▶ **Data for this exercise**
::::::::
Reductive pentose phosphate cycle (Calvin cycle) (module M00165, partly present)
Step 1: CO2 + D-Ribulose 1,5-bisphosphate <=> 3-Phospho-D-glycerate. Reaction R00024. No gene of this genome is placed on this step.
Step 2: 3-Phospho-D-glycerate <=> 3-Phospho-D-glyceroyl phosphate. ATP + 3-Phospho-D-glycerate <=> ADP + 3-Phospho-D-glyceroyl phosphate (R01512, EC 2.7.2.3). Catalysed by phosphoglycerate kinase: BPP43_00990.
Step 3: 3-Phospho-D-glyceroyl phosphate <=> D-Glyceraldehyde 3-phosphate. D-Glyceraldehyde 3-phosphate + Orthophosphate + NAD+ <=> 3-Phospho-D-glyceroyl phosphate + NADH + H+ (R01061, EC 1.2.1.12). Catalysed by glyceraldehyde 3-phosphate dehydrogenase (phosphorylating): BPP43_00995.
Step 4: D-Glyceraldehyde 3-phosphate <=> Glycerone phosphate (R01015, EC 5.3.1.1). Catalysed by triosephosphate isomerase (TIM): BPP43_11870.
Step 5: D-Glyceraldehyde 3-phosphate + Glycerone phosphate <=> D-Fructose 1,6-bisphosphate. D-Fructose 1,6-bisphosphate <=> Glycerone phosphate + D-Glyceraldehyde 3-phosphate (R01068, EC 4.1.2.13). Catalysed by fructose-bisphosphate aldolase, class II: BPP43_07185.
Step 6: D-Fructose 1,6-bisphosphate <=> D-Fructose 6-phosphate. D-Fructose 1,6-bisphosphate + H2O <=> D-Fructose 6-phosphate + Orthophosphate (R00762, EC 3.1.3.11). Catalysed by fructose-1,6-bisphosphatase III: BPP43_10750.
Step 7: D-Fructose 6-phosphate + D-Glyceraldehyde 3-phosphate <=> D-Erythrose 4-phosphate + D-Xylulose 5-phosphate. Reaction R01067 (BPP43_09620, BPP43_09625), as in step 1 of module M00007.
Step 8: D-Erythrose 4-phosphate + Glycerone phosphate <=> Sedoheptulose 1,7-bisphosphate. Sedoheptulose 1,7-bisphosphate <=> Glycerone phosphate + D-Erythrose 4-phosphate (R01829, EC 4.1.2.13). Catalysed by fructose-bisphosphate aldolase, class II: BPP43_07185.
Step 9: From the product of step 7: D-Erythrose 4-phosphate + D-Fructose 6-phosphate <=> Sedoheptulose 7-phosphate + D-Glyceraldehyde 3-phosphate. Reaction R08575 (BPP43_09580), as in step 2 of module M00007.
Step 10: From the product of step 8: Sedoheptulose 1,7-bisphosphate <=> Sedoheptulose 7-phosphate. Reaction R01845. No gene of this genome is placed on this step.
Step 11: Sedoheptulose 7-phosphate + D-Glyceraldehyde 3-phosphate <=> D-Ribose 5-phosphate + D-Xylulose 5-phosphate. Reaction R01641 (BPP43_09620, BPP43_09625), as in step 3 of module M00007.
Step 12: D-Ribose 5-phosphate <=> D-Ribulose 5-phosphate. Reaction R01056 (BPP43_02180), as in step 5 of module M00007.
Step 13: From the product of step 11: D-Xylulose 5-phosphate <=> D-Ribulose 5-phosphate. Reaction R01529 (BPP43_01475), as in step 4 of module M00007.
Step 14: D-Ribulose 5-phosphate <=> D-Ribulose 1,5-bisphosphate. Reaction R01523. No gene of this genome is placed on this step.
::::::::
▶ **How to complete this task**
An exact repetition of the material above is required, from its first line through the line holding "Step 1: CO2", with nothing added.

▶ **Response to the exercise**
Reductive pentose phosphate cycle (Calvin cycle) (module M00165, partly present)
Step 1: CO2 + D-Ribulose 1,5-bisphosphate <=> 3-Phospho-D-glycerate. Reaction R00024. No gene of this genome is placed on this step.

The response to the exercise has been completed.